“ayo berangkat…” “iya, ayo…” “jangan males kalo di sekolah, jangan ganjen juga ya sayang.. baiklah biar kau tutup” “ya sudah ayo, jangan banyak bicara..” Tuuutttt… Telepon darinya kumatikan.
Dia adalah lelaki yang telah bersamaku dalam satu setengah tahun terakhir ini. Dia adalah Zatman Fauzanial Afakhri, lelaki tangguh berpendirian kuat namun juga penyabar. Aku selalu mencintainya, walau dengan cara seperti ini, mengacuhkannya.
Aku Zahira Suci Lestari, gadis 17 tahun yang saat ini duduk di bangku kelas XII di salah satu SMA favorit di kotaku.

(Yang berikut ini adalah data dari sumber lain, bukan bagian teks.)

chlorogenic acid biosynthesis I in an organism or community that the file does not name
Subsystem of L_lactis_310 (DriesClose/Validation-PaRMMoSaHN), a genome-scale metabolic model of an organism or community that the file does not name. It holds 3 reactions and 1 gene.

reaction | equation | compartment | EC | gene rule | PMID
S-Adenosyl-L-methionine:caffeoyl-CoA 3-O-methyltransferase | S-Adenosyl-L-methionine + Caffeoyl-CoA <=> H+ + S-Adenosyl-homocysteine + Feruloyl-CoA | cytosol | 2.1.1.104 | MAHDIM_09730 | -
S-adenosyl-L-methionine:caffeoyl-CoA 3-O-methyltransferase | S-Adenosyl-L-methionine + 5-Hydroxyferuloyl-CoA <=> 2 H+ + S-Adenosyl-homocysteine + Sinapoyl-CoA | cytosol | 2.1.1.104 | MAHDIM_09730 | -
Ferulate:CoA ligase (AMP-forming) | ATP + CoA + Ferulate => PPi + H+ + AMP + Feruloyl-CoA | cytosol | 6.2.1.34 | - | -
- 2-Dehydro-D-gluconate [periplasm] + H+ [periplasm] -> 2-Dehydro-D-gluconate [cytosol] + H+ [cytosol]. 2 ketogluconate transporter, no gene assigned.
- 4 Oxopentanoate [periplasm] + Sodium [periplasm] -> 4 Oxopentanoate [cytosol] + Sodium [cytosol]. 4 Oxopentanoate transport via Na symport, no gene assigned.
- Acetaldehyde [periplasm] <-> Acetaldehyde [cytosol]. Acetaldehyde reversible transport (periplasm), encoded by spontaneous.
- N-Acetyl-D-glucosamine [periplasm] + Phosphoenolpyruvate [cytosol] -> N-Acetyl-D-glucosamine 6-phosphate [cytosol] + Pyruvate [cytosol]. N-Acetyl-D-glucosamine transport via PEP:Pyr PTS  (periplasm), encoded by k141_135_28.
- Adenosine [periplasm] + H+ [periplasm] -> Adenosine [cytosol] + H+ [cytosol]. Adenosine transport in via proton symport (periplasm), encoded by k141_143_59.
- L-Alanine [periplasm] + ATP [cytosol] + H2O [cytosol] -> ADP [cytosol] + L-Alanine [cytosol] + H+ [cytosol] + Phosphate [cytosol]. L-alanine transport via ABC system (periplasm), encoded by k141_20_32 or (k141_143_63 and k141_20_32).
- L-Alanine [periplasm] + H+ [periplasm] -> L-Alanine [cytosol] + H+ [cytosol]. L-alanine transport in via proton symport (periplasm), encoded by k141_55_225.
- L-Alanine [periplasm] + Sodium [periplasm] -> L-Alanine [cytosol] + Sodium [cytosol]. L-alanine transport in via sodium symport (periplasm), encoded by k141_104_54.
- Ampicillin [periplasm] -> Ampicillin [cytosol]. Ampicilin transport  periplasm, no gene assigned.
- L-Arabinose [periplasm] + H+ [periplasm] -> L-Arabinose [cytosol] + H+ [cytosol]. L-arabinose transport via proton symport (periplasm), encoded by k141_65_5.
- Agmatine [cytosol] + L-Arginine [periplasm] <-> Agmatine [periplasm] + L-Arginine [cytosol]. Arginine/agmatine antiport (periplasm), no gene assigned.
- L-Arginine [periplasm] + ATP [cytosol] + H2O [cytosol] -> ADP [cytosol] + L-Arginine [cytosol] + H+ [cytosol] + Phosphate [cytosol]. L-arginine transport via ABC system (periplasm) (EC 3.6.3.21), encoded by k141_103_30 or k141_166_11 or k141_75_18 or k141_76_51.
- L-Aspartate [periplasm] + ATP [cytosol] + H2O [cytosol] -> ADP [cytosol] + L-Aspartate [cytosol] + H+ [cytosol] + Phosphate [cytosol]. L-aspartate transport via ABC system (periplasm) (EC 3.6.3.21), encoded by k141_103_30 or k141_20_34 or k141_33_23 or k141_76_51.
- L-Aspartate [periplasm] <-> L-Aspartate [cytosol]. L-aspartate uptake via facillitated diffusion, encoded by k141_88_6.
- L-Aspartate [periplasm] + Succinate [cytosol] <-> L-Aspartate [cytosol] + Succinate [periplasm]. Succinate:aspartate antiporter (periplasm), encoded by k141_78_36.
- Succinate [periplasm] <-> Succinate [cytosol]. Succinate transport via diffusion in (periplasm), encoded by k141_88_6.
- Fumarate [periplasm] + Succinate [cytosol] <-> Fumarate [cytosol] + Succinate [periplasm]. Succinate:fumarate antiporter (periplasm), encoded by k141_78_36.
- Fumarate [periplasm] <-> Fumarate [cytosol]. Fumarate transport via diffusion in (periplasm), encoded by k141_88_6.
- 3 H+ [periplasm] + Succinate [periplasm] -> 3 H+ [cytosol] + Succinate [cytosol]. Succintate transport via proton symport (3 H) (periplasm), encoded by k141_78_36.
- L-Malate [periplasm] + Succinate [cytosol] <-> L-Malate [cytosol] + Succinate [periplasm]. Succinate:malate antiporter (periplasm), encoded by k141_78_36.
- Succinate [cytosol] + D-tartrate [periplasm] <-> Succinate [periplasm] + D-tartrate [cytosol]. Succinate:D-tartrate antiporter (periplasm), encoded by k141_78_36.
- D-tartrate [periplasm] <-> D-tartrate [cytosol]. D Tartrate facilitated transport periplasm, encoded by k141_143_67.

Aku dan Zatman merupakan pasangan LDR yang bisa dibilang cukup sukses. Menjalani hubungan jarak jauh selama setahun 6 bulan. Aku tinggal di Bandung, sedangkan ia di Jogja, jarak yang terlampau jauh untuk ditempuh anak SMA. Tapi kami berusaha menabung agar dapat bertemu. Hingga akhirnya kami putuskan untuk bertemu pada libur akhir semester ini karena tabungan kami sudah cukup.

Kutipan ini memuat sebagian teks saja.